### Work required
Once the line with "- MMP10 (matrix metallopeptidase 10)" is found in the entries below, print it and each following line exactly, stopping after the line with "Link: https://www.disgenet.org/browser/0/1/0/C1336745"; print nothing else.

### Dataset entries
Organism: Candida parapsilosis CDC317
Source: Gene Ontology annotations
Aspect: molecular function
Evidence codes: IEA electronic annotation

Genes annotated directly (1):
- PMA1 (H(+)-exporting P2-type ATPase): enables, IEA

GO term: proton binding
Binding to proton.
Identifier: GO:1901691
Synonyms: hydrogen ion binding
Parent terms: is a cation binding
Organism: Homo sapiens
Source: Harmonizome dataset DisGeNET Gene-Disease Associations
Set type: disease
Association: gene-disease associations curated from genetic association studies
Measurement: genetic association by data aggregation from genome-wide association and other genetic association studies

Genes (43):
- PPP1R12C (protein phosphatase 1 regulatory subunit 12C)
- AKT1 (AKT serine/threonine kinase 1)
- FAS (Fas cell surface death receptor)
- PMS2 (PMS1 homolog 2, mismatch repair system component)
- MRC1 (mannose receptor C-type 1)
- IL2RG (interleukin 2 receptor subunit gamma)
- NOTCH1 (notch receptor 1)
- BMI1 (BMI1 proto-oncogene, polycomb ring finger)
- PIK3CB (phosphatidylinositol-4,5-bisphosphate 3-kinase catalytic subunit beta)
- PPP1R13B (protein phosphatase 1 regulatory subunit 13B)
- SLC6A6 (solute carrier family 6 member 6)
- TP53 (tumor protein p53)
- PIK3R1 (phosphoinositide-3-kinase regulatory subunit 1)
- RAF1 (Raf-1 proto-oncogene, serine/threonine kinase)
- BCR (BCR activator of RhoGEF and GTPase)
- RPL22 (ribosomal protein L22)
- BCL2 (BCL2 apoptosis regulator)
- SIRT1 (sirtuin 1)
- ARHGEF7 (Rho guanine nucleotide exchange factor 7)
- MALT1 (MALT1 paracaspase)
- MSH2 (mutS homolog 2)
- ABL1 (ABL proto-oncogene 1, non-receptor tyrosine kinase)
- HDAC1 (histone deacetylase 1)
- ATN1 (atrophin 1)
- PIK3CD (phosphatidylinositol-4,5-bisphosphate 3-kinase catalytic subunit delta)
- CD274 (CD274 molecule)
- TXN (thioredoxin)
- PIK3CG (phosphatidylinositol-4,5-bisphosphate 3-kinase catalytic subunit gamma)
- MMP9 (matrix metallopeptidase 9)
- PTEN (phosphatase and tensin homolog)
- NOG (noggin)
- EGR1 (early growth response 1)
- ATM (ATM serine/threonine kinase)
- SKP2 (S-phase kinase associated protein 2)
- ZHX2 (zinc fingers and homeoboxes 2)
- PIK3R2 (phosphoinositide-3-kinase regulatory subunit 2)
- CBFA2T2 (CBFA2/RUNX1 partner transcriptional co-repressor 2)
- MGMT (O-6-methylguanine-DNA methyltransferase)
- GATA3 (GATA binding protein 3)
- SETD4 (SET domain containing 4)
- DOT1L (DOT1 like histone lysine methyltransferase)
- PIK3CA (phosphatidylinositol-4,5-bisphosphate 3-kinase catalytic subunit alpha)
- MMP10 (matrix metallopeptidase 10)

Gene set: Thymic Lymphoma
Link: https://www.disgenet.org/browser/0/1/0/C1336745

...

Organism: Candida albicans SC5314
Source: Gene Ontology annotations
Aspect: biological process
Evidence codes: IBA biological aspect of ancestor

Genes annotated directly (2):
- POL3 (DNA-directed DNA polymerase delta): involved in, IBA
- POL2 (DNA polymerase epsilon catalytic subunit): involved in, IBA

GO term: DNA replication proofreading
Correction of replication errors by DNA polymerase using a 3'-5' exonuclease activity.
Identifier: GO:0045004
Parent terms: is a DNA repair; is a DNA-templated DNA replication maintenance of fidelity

### Written reply
- MMP10 (matrix metallopeptidase 10)

Gene set: Thymic Lymphoma
Link: https://www.disgenet.org/browser/0/1/0/C1336745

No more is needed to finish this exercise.